Property-owning Austinites, including named plaintiff Ahmad Zaatari, promptly sued the City, claiming violations of the Texas Constitution. The State of Texas intervened, arguing the ban on Type 2 operating licenses was unconstitutional as an uncompensated taking and a retroactive law. The property owners and State moved for summary judgment, providing evidence for their motions, but the district court denied them, instead granting the City’s no-evidence motion for summary judgment. The State and property owners appealed.

 

The property owners had standing to bring constitutional claims on behalf of their tenants, and the court held in their favor, reversing the grant of summary judgment and remanding to the district court while upholding the rest of the ordinance.

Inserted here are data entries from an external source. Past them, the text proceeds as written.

One carbon pool by folate in an organism or community that the file does not name
Subsystem of SRR9220406.asm1 (Gibbons-Lab/2021_microbiome_course_data), a genome-scale metabolic model of an organism or community that the file does not name. It holds 3 reactions and 5 genes.
The model file names no subsystems; reactions are grouped by the subsystem or pathway that their identifiers have in BiGG, VMH, KEGG or MetaCyc.

- 7,8-Dihydrofolate + H+ + Nicotinamide adenine dinucleotide - reduced → Nicotinamide adenine dinucleotide + 5,6,7,8-Tetrahydrofolate in the cytosol. Dihydrofolate reductase (NAD+) (EC 1.5.1.3), encoded by k141_106_174 or k141_194_76. KEGG R00936; MetaNetX MNXR97402.
- S Aminomethyldihydrolipoylprotein CH6NS2X + 5,6,7,8-Tetrahydrofolate → Dihydrolipolprotein H2S2X + 5,10-Methylenetetrahydrofolate + Ammonium in the cytosol. Glycine cleavage complex (EC 2.1.2.10), encoded by k141_106_81 or (k141_106_81 and k141_106_82). KEGG R04125; MetaNetX MNXR100068.
- N1-(5-Phospho-D-ribosyl)glycinamide + H2O + 5,10-Methenyltetrahydrofolate → N2-Formyl-N1-(5-phospho-D-ribosyl)glycinamide + 2 H+ + 5,6,7,8-Tetrahydrofolate in the cytosol. FGFT_1, encoded by k141_134_8.
Path2Models BMID000000142413: Carbon fixation in photosynthetic organisms
Organism: Corynebacterium pseudotuberculosis CIP 52.97
17 reactions and 15 genes.
The model assigns no subsystems; reactions are grouped by the KEGG pathway of their KEGG reaction. Arrows are two-way because the pipeline did not curate directions.

1. D-fructose-1,6-bisphosphate D-glyceraldehyde-3-phosphate-lyase (glycerone-phosphate-forming) (MNXR2184_i), EC 4.1.2.13
   D-fructofuranose 1,6-bisphosphate(4-) <-> D-glyceraldehyde 3-phosphate + glycerone phosphate  (intracellular)
   Genes: CpCIP5297_1881

2. D-glyceraldehyde-3-phosphate:NAD+ oxidoreductase (phosphorylating) (MNXR2549_i), EC 1.2.1.12, 1.2.1.13, 1.2.1.59
   H(+) + NADH(2-) + 3-phosphonato-D-glyceroyl phosphate(4-) <-> D-glyceraldehyde 3-phosphate + NAD(+) + phosphate  (intracellular)
   Genes: CpCIP5297_0709 or CpCIP5297_1125

3. D-glyceraldehyde-3-phosphate aldose-ketose-isomerase (MNXR5115_i), EC 5.3.1.1
   glycerone phosphate <-> D-glyceraldehyde 3-phosphate  (intracellular)
   Genes: CpCIP5297_1123

4. Sedoheptulose-7-phosphate:D-glyceraldehyde-3-phosphate glycolaldehyde transferase (MNXR56324_i), EC 2.2.1.1
   sedoheptulose 7-phosphate(2-) + D-glyceraldehyde 3-phosphate <-> D-xylulose 5-phosphate(2-) + D-ribose 5-phosphate  (intracellular)
   Genes: CpCIP5297_1116

5. D-ribose-5-phosphate aldose-ketose-isomerase (MNXR55894_i), EC 5.3.1.20, 5.3.1.6
   D-ribulose 5-phosphate(2-) <-> D-ribose 5-phosphate  (intracellular)
   Genes: CpCIP5297_1619

6. D-Ribulose-5-phosphate 3-epimerase (MNXR4653_i), EC 5.1.3.1
   D-xylulose 5-phosphate(2-) <-> D-ribulose 5-phosphate(2-)  (intracellular)
   Genes: CpCIP5297_1135

7. D-Fructose 6-phosphate:D-glyceraldehyde-3-phosphate glycolaldehyde transferase (MNXR35646_i), EC 2.2.1.1
   D-xylulose 5-phosphate(2-) + D-erythrose 4-phosphate(2-) <-> D-glyceraldehyde 3-phosphate + beta-D-fructofuranose 6-phosphate(2-)  (intracellular)
   Genes: CpCIP5297_1116

8. D-glyceraldehyde-3-phosphate:NADP+ oxidoreductase (phosphorylating) (MNXR2550_i), EC 1.2.1.13, 1.2.1.59
   H(+) + 3-phosphonato-D-glyceroyl phosphate(4-) + NADPH <-> NADP(+) + D-glyceraldehyde 3-phosphate + phosphate  (intracellular)
   Genes: CpCIP5297_0709 or CpCIP5297_1125

9. (S)-malate:NADP+ oxidoreductase (MNXR3468_i), EC 1.1.1.299, 1.1.1.82
   H(+) + oxaloacetate + NADPH <-> NADP(+) + (S)-malate  (intracellular)
   Genes: CpCIP5297_1607

10. (S)-malate:NAD+ oxidoreductase (MNXR3464_i), EC 1.1.1.299, 1.1.1.37, 1.1.1.38
   H(+) + NADH(2-) + oxaloacetate <-> NAD(+) + (S)-malate  (intracellular)
   Genes: CpCIP5297_1607

11. D-Fructose-1,6-bisphosphate 1-phosphohydrolase (MNXR39683_i), EC 3.1.3.11
   H2O + D-fructofuranose 1,6-bisphosphate(4-) <-> beta-D-fructofuranose 6-phosphate(2-) + phosphate  (intracellular)
   Genes: CpCIP5297_0754 or CpCIP5297_0897

12. Sedoheptulose 1,7-bisphosphate D-glyceraldehyde-3-phosphate-lyase (MNXR2186_i), EC 4.1.2.-, 4.1.2.13
   D-erythrose 4-phosphate(2-) + glycerone phosphate <-> sedoheptulose 1,7-bisphosphate(4-)  (intracellular)
   Genes: CpCIP5297_1881

13. ATP:3-phospho-D-glycerate 1-phosphotransferase (MNXR4189_i), EC 2.7.2.3
   3-phosphonato-D-glyceroyl phosphate(4-) + ADP <-> 3-phospho-D-glycerate + ATP  (intracellular)
   Genes: CpCIP5297_1124

14. L-Alanine:2-oxoglutarate aminotransferase (MNXR32635_i), EC 2.6.1.2
   pyruvate + L-glutamate <-> 2-oxoglutarate + L-alanine zwitterion  (intracellular)
   Genes: CpCIP5297_1952 or CpCIP5297_1363

15. L-Aspartate:2-oxoglutarate aminotransferase (MNXR32641_i), EC 2.6.1.1
   oxaloacetate + L-glutamate <-> 2-oxoglutarate + L-aspartate(1-)  (intracellular)
   Genes: CpCIP5297_1952

16. phosphate:oxaloacetate carboxy-lyase (adding phosphate;phosphoenolpyruvate-forming) (MNXR4381_i), EC 4.1.1.31
   H(+) + oxaloacetate + phosphate <-> CO(2) + H2O + phosphoenolpyruvate  (intracellular)
   Genes: CpCIP5297_1122 or CpCIP5297_1970

17. ATP:oxaloacetate carboxy-lyase (transphosphorylating;phosphoenolpyruvate-forming) (MNXR4383_i), EC 4.1.1.49
   CO(2) + ADP + phosphoenolpyruvate <-> ATP + oxaloacetate  (intracellular)
   Genes: CpCIP5297_1122 or CpCIP5297_1970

In Zaatari v. City of Austin, 2019 WL 6336186, the court held that the ban on Type 2 licenses was unconstitutionally retroactive and the assembly restrictions violated Texans’ right to peaceable assembly.

 

First, the court decided that the ban on Type 2 rentals was unconstitutionally retroactive because it served minimal public interest, if any, and significantly impaired Austinites’ fundamental property rights. The court stated that “nothing in the record” implied the ban would “resolve or prevent” the City’s concerns– in fact, the City had never issued any relevant citations before enacting the ordinance. Nor did the ban did not advance any zoning interests, since short-term rentals are just as residential in nature as owner-occupied homes. The ban would result in a loss of income for property owners who rely on short-term leasing, which even the City admitted is an “established practice” and “historically. . . allowable use.”

 

The City’s restrictions on assembly, without regard for the peacefulness of or purpose for an assembly, also violated Texans’ constitutional rights. Interestingly, the court noted that the restrictions violate both rental owners’ and tenants’ right to assembly, stating Texans have a fundamental right “to physically congregate, in a peaceable manner, for their shared welfare or benefit,” a right that is especially strong on private property.

 

This holding helps fill a gap in Texas jurisprudence about the state constitution’s assembly clause. Examining the text on its own, the court held that Texans have a right to assembly of any kind, political or not, since the plain text creates two distinct rights of assembly and petition. The court also held that the assembly restrictions infringed not only on Austinites’ state-guaranteed right to due course of law, but also on their First Amendment right to assemble on private property.

 

Zaatari v. City of Austin, 2019 WL 6336186 (TX App. 11/27/2019)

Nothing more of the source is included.